Collection entries
■ ■ ■ ■
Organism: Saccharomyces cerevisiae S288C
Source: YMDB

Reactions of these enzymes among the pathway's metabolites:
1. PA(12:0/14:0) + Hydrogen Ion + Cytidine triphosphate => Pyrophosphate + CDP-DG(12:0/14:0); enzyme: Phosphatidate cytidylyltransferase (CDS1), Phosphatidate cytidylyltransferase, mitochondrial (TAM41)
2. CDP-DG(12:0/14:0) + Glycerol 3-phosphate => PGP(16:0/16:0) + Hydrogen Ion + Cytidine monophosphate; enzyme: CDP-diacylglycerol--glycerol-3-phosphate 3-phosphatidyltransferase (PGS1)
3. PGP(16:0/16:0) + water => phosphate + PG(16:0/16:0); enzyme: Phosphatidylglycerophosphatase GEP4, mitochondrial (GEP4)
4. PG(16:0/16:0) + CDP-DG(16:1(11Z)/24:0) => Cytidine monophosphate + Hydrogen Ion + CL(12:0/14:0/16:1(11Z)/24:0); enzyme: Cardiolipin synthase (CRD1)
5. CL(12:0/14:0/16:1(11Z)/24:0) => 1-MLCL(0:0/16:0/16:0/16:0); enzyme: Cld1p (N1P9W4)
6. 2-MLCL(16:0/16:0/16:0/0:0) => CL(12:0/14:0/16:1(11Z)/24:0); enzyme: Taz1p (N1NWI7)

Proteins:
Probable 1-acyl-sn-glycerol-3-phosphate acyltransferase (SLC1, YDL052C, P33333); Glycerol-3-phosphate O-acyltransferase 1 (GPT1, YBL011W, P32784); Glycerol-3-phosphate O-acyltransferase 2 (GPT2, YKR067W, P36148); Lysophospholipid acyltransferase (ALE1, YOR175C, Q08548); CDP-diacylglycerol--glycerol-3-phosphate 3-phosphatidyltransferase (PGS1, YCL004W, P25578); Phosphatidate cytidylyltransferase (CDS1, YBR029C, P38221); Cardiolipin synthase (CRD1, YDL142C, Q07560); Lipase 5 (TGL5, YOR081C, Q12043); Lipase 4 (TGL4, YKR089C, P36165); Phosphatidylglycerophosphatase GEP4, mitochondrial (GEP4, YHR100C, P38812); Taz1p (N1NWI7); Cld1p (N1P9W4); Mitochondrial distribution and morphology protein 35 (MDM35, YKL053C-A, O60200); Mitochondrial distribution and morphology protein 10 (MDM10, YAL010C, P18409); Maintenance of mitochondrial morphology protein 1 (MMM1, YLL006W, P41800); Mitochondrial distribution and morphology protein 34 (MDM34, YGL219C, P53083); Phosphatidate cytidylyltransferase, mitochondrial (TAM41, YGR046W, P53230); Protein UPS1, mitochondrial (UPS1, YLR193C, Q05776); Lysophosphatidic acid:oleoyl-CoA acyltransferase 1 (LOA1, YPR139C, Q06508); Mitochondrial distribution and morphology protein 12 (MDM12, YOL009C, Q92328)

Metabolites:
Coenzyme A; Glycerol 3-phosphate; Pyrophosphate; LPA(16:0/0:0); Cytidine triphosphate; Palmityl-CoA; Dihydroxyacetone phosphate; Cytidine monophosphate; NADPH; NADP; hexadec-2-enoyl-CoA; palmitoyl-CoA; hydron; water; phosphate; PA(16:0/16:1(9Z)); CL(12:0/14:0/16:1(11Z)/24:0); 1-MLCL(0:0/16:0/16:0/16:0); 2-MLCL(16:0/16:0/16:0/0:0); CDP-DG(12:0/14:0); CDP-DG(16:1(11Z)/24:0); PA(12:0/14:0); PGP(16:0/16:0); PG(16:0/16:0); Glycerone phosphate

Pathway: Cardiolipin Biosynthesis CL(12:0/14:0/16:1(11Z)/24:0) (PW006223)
■ ■ ■ ■
#### WHAT TO PRODUCE
Whatever lies between the line containing "5. CL(12:0/14:0/16:1(11Z)/24:0) =>" and the final line above, both included, must be returned exactly.

#### WRITTEN SOLUTION
5. CL(12:0/14:0/16:1(11Z)/24:0) => 1-MLCL(0:0/16:0/16:0/16:0); enzyme: Cld1p (N1P9W4)
6. 2-MLCL(16:0/16:0/16:0/0:0) => CL(12:0/14:0/16:1(11Z)/24:0); enzyme: Taz1p (N1NWI7)

Proteins:
Probable 1-acyl-sn-glycerol-3-phosphate acyltransferase (SLC1, YDL052C, P33333); Glycerol-3-phosphate O-acyltransferase 1 (GPT1, YBL011W, P32784); Glycerol-3-phosphate O-acyltransferase 2 (GPT2, YKR067W, P36148); Lysophospholipid acyltransferase (ALE1, YOR175C, Q08548); CDP-diacylglycerol--glycerol-3-phosphate 3-phosphatidyltransferase (PGS1, YCL004W, P25578); Phosphatidate cytidylyltransferase (CDS1, YBR029C, P38221); Cardiolipin synthase (CRD1, YDL142C, Q07560); Lipase 5 (TGL5, YOR081C, Q12043); Lipase 4 (TGL4, YKR089C, P36165); Phosphatidylglycerophosphatase GEP4, mitochondrial (GEP4, YHR100C, P38812); Taz1p (N1NWI7); Cld1p (N1P9W4); Mitochondrial distribution and morphology protein 35 (MDM35, YKL053C-A, O60200); Mitochondrial distribution and morphology protein 10 (MDM10, YAL010C, P18409); Maintenance of mitochondrial morphology protein 1 (MMM1, YLL006W, P41800); Mitochondrial distribution and morphology protein 34 (MDM34, YGL219C, P53083); Phosphatidate cytidylyltransferase, mitochondrial (TAM41, YGR046W, P53230); Protein UPS1, mitochondrial (UPS1, YLR193C, Q05776); Lysophosphatidic acid:oleoyl-CoA acyltransferase 1 (LOA1, YPR139C, Q06508); Mitochondrial distribution and morphology protein 12 (MDM12, YOL009C, Q92328)

Metabolites:
Coenzyme A; Glycerol 3-phosphate; Pyrophosphate; LPA(16:0/0:0); Cytidine triphosphate; Palmityl-CoA; Dihydroxyacetone phosphate; Cytidine monophosphate; NADPH; NADP; hexadec-2-enoyl-CoA; palmitoyl-CoA; hydron; water; phosphate; PA(16:0/16:1(9Z)); CL(12:0/14:0/16:1(11Z)/24:0); 1-MLCL(0:0/16:0/16:0/16:0); 2-MLCL(16:0/16:0/16:0/0:0); CDP-DG(12:0/14:0); CDP-DG(16:1(11Z)/24:0); PA(12:0/14:0); PGP(16:0/16:0); PG(16:0/16:0); Glycerone phosphate

Pathway: Cardiolipin Biosynthesis CL(12:0/14:0/16:1(11Z)/24:0) (PW006223)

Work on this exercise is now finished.